Chiang Mai was founded at the end of the 13th century. There’s a moat surrounding the city center and the remnants of a city wall still stand in a few places. The feel here is international; I saw mostly tourists & Westerners around the main squares and most of the restaurants were anything but Thai (I was psyched to see a Mexican place, but it turned out to be empty and really dreary.) Chiang Mai is busy, though much quieter than Bangkok and not nearly as chaotically interesting. I’d say it was a college town but I don’t know how many colleges are here; still, used bookstores and cafes proliferate and it’s supposed to be a good place to come and take cooking and massage courses for a week or two.
L. and I signed up for an overnight trek in Doi Inthanon National Park (home to the highest mountain in Thailand). I can’t say I had enough expectations to be disappointed, but the experience was something of a letdown. There were good hikes and beautiful scenery but I never felt like I noticed anything; the pace and the social aspect of the tour overshadowed the setting, at least for me.

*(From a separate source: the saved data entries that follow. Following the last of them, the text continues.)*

RITA1, PRKRIP1, MSANTD3, CAMLG, AKR7A2, RAB3D, MIS18A, USP15, ACOT8, GNAI1, PRR11, W85912, MPDZ, USP20, PDZD11, GPR137B, PEX16, BF725121, MFSD12, TENT5C, GUSB, MTHFD1, LEPROTL1, LOC153546, LOC100287676,
LITAF, BAZ1B, SERTAD1, ZNF721, ZC3H12C, PGGT1B, FAM169A, GPM6A, SLC11A2, CCNYL1, TMPRSS11D, MOSPD2, RAB36, SRSF1, SMARCB1, SLC31A1, NFIA, SHPRH, MANEA, PDS5A, DCAF4, BF592957, CUL5, XTBD1, BC042015,
ALAD, TCHP, RAB4A, RFX5, PSMD5, PPID, ARL5B, MAFB, 242201_AT, FAH, LTBP1, CDC45, GLE1, NNMT, POC1A, JAKMIP2, VPS53, SCAI, RRP12, HOXD11, C7orf57, IRAK1, CPEB2, ICMT, LOC728903,
LOC645722, PRPF40A, EMP1, DHX29, RTL6, AI733637, SPON1, COPS4, FDPS, CDC25A, RSPH1, UNC119, NIBAN2, SULT2B1, RAMAC, SOCS2, CREB3L4, H4C11, ZNF805, GINM1, ZSWIM7, PPM1E, AGR2, TP53I3, KLHL21,
PCBP1, XK, EBPL, RFC4, IFIT5, MSRB1, FAT1, LARGE-AS1, LAMB1, BAIAP2-DT, AP5Z1, 228650_AT, AFTPH, ATR, ZFTRAF1, GINS1, GMEB2, LOC642776, DOK7, GALNS, EME1, SARS2, AA195485, PTPN14, 216532_X_AT,
FAM3B, DKFZP434A062, KLHL29, S100A8, ENTREP3, KLC1, ATF1, CFAP206, POGLUT3, CCDC102A, GDE1, RAB1A, PUS10, DHRS2, ZFX, BE551047, NARS2, IGIP, CD2AP, ACOT1, PNISR, SRI, AA631103, MAN2B1, ZNF100,
ZNF777, SAGE1, TCF7L2, CDCA4, SULT1A2, PTDSS1, MTCL3, ARHGEF9, PAX5, ANAPC7, KLHL9, TUBB, BRD2, R32893, WDR55, HBA2, MT1HL1, STK17B, PITX1, HERC6, GSTO2, FBXO31, MAP3K13, FAAP20, FOXRED2,
SLC12A2-DT, LRWD1, DGKQ, CCDC181, PTER, PPP1CB, GSDME, ALDH7A1, MBTPS2, GPR107, NDUFAF7, HDHD2, LOC100129637, SOCS4, PCDH7, MTFR2, RNF14, ME1, ZNF395, SUCLG2, DYM, NINJ1, CTNNAL1, RSPH10B2, CHPF2,
RGS3, TNFRSF10D, TRA2B, MSL2, THAP3, PREX1, CFAP69, TFB2M, KDM5B, SLC15A1, SNRPF, PLAAT1, CCDC85C, PRR5, SEC24B, LPGAT1, KCNJ8, 230641_AT, SH3GLB2, HEATR5A, RRP15, BOK, COPG1, TRIM25, EPHB2,
ENTPD7, SEC11A, PAQR5, TBC1D32, FN3KRP, ANAPC1, AI701591, APRT, TEP1, LOC254057, EXOSC6, KCTD18, TMBIM6, CUX1, TMEM100, ZBED3, GSPT1, IL6R, LOC100509694, GPR180, CUEDC2, CARD8, SHISA2, MTA3, SCARB2,
GPR157, NUDT4B, PPP1R9A, IFI27L2, GATA2, TCP10L, MPC1, PGLS, EPHX2, FTL, FAIM, ACVR2B, DCAF8, PRAG1, GAS1, MTOR, CDK12, VLDLR, OAZ1, BCL11B, LOC100287572, HNRNPUL1, SPAG7, CARD19, C7orf25,
MIGA2, VCL, CYRIB, HECTD3, ISG20L2, TXNRD3, HAUS6, PGAP6, VPS35L, NDUFS1, NET1, FER1L4, TPM3, KRT7, PCDHB6, CLSTN1, SPATA33, AI926924, PLSCR1, RBM14, HADHA, FANCE, ZFP69B, SNRPB, ACP2,
AAMP, NF1, HSPA5, PAFAH1B1, PDP1, SLC20A1, BF222929, COX7B, PIGU, MPRIP, LRP6, WDR19, DUSP6, NANOS1, PIK3R2, FAU, FNDC3B, B2M, COXFA4L3, KLHL7, EFS, FGD4, AI828075, BCAS2, MPG,
GPR155, VTI1A, NELL2, SLC2A4RG, PGBD2, HENMT1, GLDC, BBS2, ANO5, HMCES, CAMK1, CEP19, CNOT6L, AF098968, SERPINB1, DARS2, FKBP2, STUB1, CCDC74B, MAP1LC3B, ARMC9, TUSC2, GSTK1, RASSF7, S100A9,
DDB2, CAPZA1, HNRNPH3, BDP1, SMG8, SEC23B, 235459_AT, PCYOX1L, BC030757, FRK, AI672356, ATP6V1A, UBR4, EGR3, RALA, GCH1, ZNF605, ECHDC2, EPN3, APBA2, RPL37, YTHDF2, OLFM1, PEX19, LOC284926,
ANKRD11, HNRNPA3, KDM4A, LOC100506922, CXXC1, TIMM8B, TAF5, SKIC3, ZNF608, RFX7, AA766897, EIF4EBP1, MIOS, NFATC2, CTNND1, MPZL1, LFNG, ADI1, FBXL19, KLHL25, AW572379, MTPN, CLTB, ZBTB3, NRP1,
RXRA, ALDH9A1, RBBP9, GKAP1, MAPKAP1, MEX3D, FECH, RRM2, PXK, DXO, LGR5, C22orf39, RAB32, ESRRA, PRKDC, NNT, VARS2, BI520471, APH1A, AA772352, ZNF322, DNAJB1, INAVA, ZNF204P, DPH3,
GABPB2, SOS1, TMPRSS3, TMEM41B, BLOC1S4, LOC100505738, EBF3, DDX18, LPAR3, KIZ, ZC3H11A, ATL3, UHRF2, LYST, STYX, AI806866, KAT2A, ANP32E, EFHD2, LRPPRC, CENPK, YY1, MTSS1, ERO1B, SWSAP1,
DLX6, XIST, DHRS12, NADSYN1, LAD1, KLHL36, DKFZP547J0410, TMEM186, DHCR7, PISD, TNFRSF21, BE672045, ZNF586, LONRF1, AMMECR1, RNF181, LOC646268, ANP32B, ANKEF1, VPS26B, HILPDA, ATF6, ANKRD9, VKORC1, R3HDM2,
HNRNPC, CEP350, AI827550, IDH3G, LOC729852, RTF2, CETN3, WDR13, RAD51C, NIPBL, STK24, H4C15, ID4, FSD1, PRDX2, PDLIM5, TMEM158, PES1, LOC100506798, NPY1R, ATP6V0A4, MPDU1, PPP2R3B, AKTIP, WDFY2,
ABI2, NDFIP1, ATXN10, YIPF5, CCDC32, PMF1, METTL8, DLEU7-AS1, CAPN15, PSEN1, ZNF486, TMT1B, TMPO, SSBP1, PKN3, RNPEP, PBDC1, GABRB3, AA526907, SULT1A1, CHRAC1, AA031832, SLC39A10, PSME1, MED4,
TAB2, TAF4B, CDKN2A, BC007784, RTL8A, RPRD1B, HPSE, LRRC73, GJB2, POLR2I, DRICH1, TRADD, ETHE1, PTK6, NENF, TENT5A, NUPR1, HNMT, LGALS1, PRKD3, MTREX, MDC1, UFC1, CLIC1, JMJD1C-AS1,
DIS3L, RNF115, MRM3, ALDH5A1, TCTN2, AASDH, ZNF644, C2CD5, MAP4K4, RASA1, NME7, RASGRP1, MED13L, RBFA, EXOC1, ANXA6, PPP1R1A, ZNRF1, CREBRF, SRSF8, TAX1BP3, AMDHD2, AI806583, FXR1, AI912175,
EMB, LY6G5C, TTLL5, SMU1, AKAP7, SLC25A21, ZBTB33, ZSCAN25, TRIOBP, AURKB, PIR, CEPT1, PGM2L1, BE464643, AVEN, GLB1L3, NREP, ENO2, GSS, NUP62, CHD3, CGA, TAP2, LOC100505481, 230350_AT,
LOC283508, ABHD4, SLC22A4, SVIP, LINC01000, SLC25A11, SYTL2, TAF10, MID2, IFT52, LMF1, SPOPL, LINC00592, CST9, FAF1, H2BC12L, MBD2, TRIM14, TMEM135, PSAP, ABCC6, PPP4R3B, CLU, CALCA, ATP9B,
NDUFB4, PLEKHA3, TMA16, FZD7, RBM23, WLS, RAD51, TTL, OAT, GNG4, ZWINT, BG261385, MBTPS1, RNF44, SIX1, ATG2B, AV722510, DDI2, GNPDA1, LRRC59, S100A16, CAND2, SLC38A9, BORCS5, DPCD,
ZDHHC24, HOXB7, PEX6, MEX3B, AMIGO2, CTSH, AL137356, LOC730631, ISG20, DNAJB9, CMBL, PCCB, AW237316, 231311_AT, TRMO, N34402, NAB1, VAMP3, FIBP, CDC6, SPATA18, MFSD1, AKAP9, NARF, MARK1,
SLC25A13, NUP205, SLC39A9, SDHAF4, FAM220A, CAPZA2, BICRAL, ZNF224, TERF1, LINC00308, SLC23A2, PEX5, CENPF, ABCB1, C11orf24, PROCR, PHB2, ZSCAN9, KAT14, WIPF1, CASD1, CRLS1, DGLUCY, CREBZF, RAB31,
MAPK6, TBC1D8B, TNRC6B, RNF5, CSRP2, LOC100093631, SNUPN, LMCD1, MT-CO2, FEZ1, SLC35D2, C2CD3, MFSD6, PABPC1L2B, TUBA1A, GPS1, LRRC8A, RIOX2, DNAJC22, CDC14A, SCFD2, CPLX1, SULT1A4, WDR11, UBE2G1,
SPDL1, TPP2, GPR137C, U2AF1, AK024921, SESN3, ENSA, APMAP, RAMP1, DLX2, GABPB1-AS1, NCLN, SIRT4, DYNLL2, RNF4, SIRT7, DDAH2, OSBPL1A, AMOTL2, LOC100505730, ECI2, WDHD1, IRF2BPL, SLC39A14, SDHAF1,
CREB5, IDS, FAN1, ATF7IP, CNPY3, VRK3, RBMS1, KIAA1586, NFATC2IP, ZNF584, SBNO1, NMNAT1, CABLES2, HS2ST1, SYK, LOC154761, BE891071, AGGF1, ZNF589, RNF144B, PLCL1, UNKL, HMGCS1, DUT, TIMELESS,
PPCS, TRIM5, RHBDF1, ATG5, ARIH2, COG5, STT3B, SLC1A4, BF939032, SMARCAD1, MKRN1, BPNT2, INTS11, ANGEL2, NDUFS2, ANKRD50, PPP2R5B, SEMA4B, ZNF706, PCSK6, PMP22, TTC31, KIF16B, ANK3, ST3GAL2,
KAZALD1, TRAM2-AS1, ZNF33A, BG170478, LOC550643, ERP44, USP4, MYLK, CCDC125, YBEY, POMT2, NFKBIB, BAMBI, PTRH1, PRADC1, TRAFD1, CAB39L, LOC100507773, COL9A3, ZFR, IQCJ-SCHIP1, MARS2, ALDH18A1, PLPPR2, TXNDC16,
ARL2BP, RBCK1, TTLL11, POM121C, GFM2, ZNF324, NUDT7, TTC17, UBAC2, PARVB, SLC27A4, CAP1, PLAC8, NUDT15, PPIB, RLIM, ZNF638, RAB5C, TMEM205, SYS1-DBNDD2, TRIM13, TRIM38, ANKRD12, PIN4, EHHADH,
ZNF189, PCMTD1, SEC14L1, KIAA0930, CHIC2, GHITM, AGPAT4, TBC1D12, FAM174A, CCL15-CCL14, TNPO1, NSMCE1, ABCD3, CFAP298, ZNF232, GATAD2A, NECAP2, MEST, LOC100507375, PRTFDC1, MLH3, CUTALP, ANXA4, DCTD, PRR16,
SKIL, SNCA, PSME4, PGRMC1, IKBKB, POLR3C, SLC18B1, N73742, ABHD2, TMEFF1, SLC30A4, PNN, PHACTR4, OVOS2P, ARIH1, POLA1, CLASP1, AA227879, SH3BGR, BRMS1L, TMSB15A, FH, ANKRD13C, SCAMP5, DDX5,
MAP7, CRACR2A, SLC25A5, IFI16, CCDC149, PTGR1, LOC100132707, PPP6R2, LOC100134937, RANGAP1, USP6NL, UQCRC2, TRIM7, MAN2B2, PIK3R3, ARLN, DDX6, PLA2G12A, N50912, BAZ2B, TAF1, PSMG3, SERPINH1, PTPRS, NEIL3,
AW770245, ZRANB2, LOC100128737, CRIPAK, ZNF398, 1562082_AT, YPEL3, AVL9, ZNF532, LUC7L2, GALNT12, CIB1, G6PC3, B4GALT6, NR4A3, TINF2, AL359603, TNFAIP8, ACTR3C, PRKCD, GSTT1, BCL7C, ALYREF, ANKRA2, RPS6KC1,
PLAAT3, PDE4DIP, IFT46, ID1, NDUFA1, CDR2, HEATR5B, PPIP5K2, SLC44A5, LRRC8C, PCBP2, STAT1, TMEM37, MAPK13, COL4A1, DUSP9, GABARAPL2, UBTD2, BRF1, INTS7, SEC62, TASP1, TMEM87A, PKIB, MT1H,
CIART, GOLGB1, FKBP9, EPC1, NTMT1, APLN, FOLR1, TADA3, RIN2, SAMHD1, PCOLCE2, SLC6A8, VDR, HMOX2, CECR2, JPT1, CCND2, ZNF280C, ADIRF, ELF3, AKAP8, STS, ASXL1, PMS2CL, GLUD1,
BPTF, PELI1, AU158358, PDCD2, AARSD1, OR12D3, SLC16A10, AI978754, GYG1, SNX8, TCEA3, MAK, G3BP1, ANKRD13A, UNC5A, BF436101, TMEM45A, SMIM19, CPNE2, DTD1, MED18, SYCP2, PROS1, MORN4, PLGRKT,
SRPK1, SASH1, GCA, HLA-DOB, ILDR2, YPEL5, LOC401317, PIP4K2C, NEDD4L, MDH2, PKP4, ATP6V1H, SLC12A9, SELENOK, UBE2E3, PSD4, ING3, MCAM, GOSR2, PBXIP1, MARVELD3, ECPAS, LGALS8, SNX12, TOB2,
NOL9, KIDINS220, SLC35E1, TCAF1, TMEM25, GK5, LOC96610, TUFT1, 222288_AT, NDUFC1, BIRC6, COA5, AK024558, AFG3L1P, SNRPD3, HYI, IMPA2, TST, RBPJ, KLHL12, PLBD1, AU151107, MEIS3P1, BBS12, DDA1,
THOC2, ANKRD1, AW084125, ITM2C, AZGP1, STOML1, FANCM, LOC285812, DYNC2H1, ELK3, MYO19, CALHM6, MYO5C, MSH6, UFL1, LPCAT2, NAPEPLD, VWA8, AI768895, PFKP, SMIM1, ZNF185, TMEM245, PSTK, DYRK2,
DTWD1, PSMD11, 227501_AT, ZSWIM8, MAN1A1, YES1, CLPB, FLII, SLX1A, WDR46, HNRNPH2, ROR1, FGFBP3, KIAA1217, CDCA7L, EIF2S2, PITPNC1, IFITM3, TMEM177, CDC7, TTTY12, AGR3, SAR1B, MRPL3, MACROH2A1,
RHBDF2, SUMF2, DCP1B, NSMAF, PCBD2, NR4A2, SCYL1, PHF19, EFNA1, IGSF9, SNHG15, TFF3, KIF9, KBTBD4, RMND1, DENND5A, STEAP2, PCED1B, SRSF10, OSGEPL1, ZMIZ2, LOC100288985, ERLEC1, PJA2, CREB3L2,
AGAP1, HOXC9, FZD8, RGS16, CHST10, MARS1, LRRC8E, CCND3, SHQ1, NUTF2, FOXB1, MIRLET7D, AF130084, ATP6V0E1, TM9SF3, TYK2, PHF11, HSP90B1, CDS2, TMEM268, BORCS6, ARMCX6, GTPBP1, ACTG1, SFT2D3,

We hiked to a Karen village, where we spent the night. Our interaction with the locals was minimal, limited mainly to the small souvenir stand and the drone of children selling bracelets: “10 baht, 10 baht, 10 baht.” At dinner I spoke more French than I have in years; the French are still nearly as bad at knowing other languages as Americans are. Afterwards, everyone sat around a fire and an older Karen man joined us and showed everyone magic tricks using a loop of string and we bought him beers.
The next day was an elephant trek–depressing–and a bamboo raft ride, which was kind of fun, although the boatmen, obviously under orders to liven things up for the farang, kept splashing and rocking the rafts and managed to flip one over and give one of the girls with us a huge welt. This trek was the time I most felt the underlying fascination/resentment between tourists and the Thai people who make their living off of us. There was a palpable tension and unease in the air at moments.
Back in Chiang Mai, L. and I went to a “Monk Chat” at a local temple/university, where you sit and talk with student monks, who get to practice their English in return. We chatted with two monks from Cambodia and I asked them some questions I had had about Buddhism, particularly about the way it’s practiced in Thailand (more that I want to say about this). Afterwards, L. and I went to a Muay Thai fight, which seemed set up primarily for foreigners (though there was a vigorous Thai betting community there). I’d like to see Muay Thai under better circumstances. Most disturbing were the kids fighting (see photos)–two fights involved children who definitely had not hit puberty. I don’t know how common this is, but the foreigners seemed much more horrified than the Thais.
From Chiang Mai, I traveled on the Chiang Rai, in the Golden Triangle–the first step of my next journey, into Laos.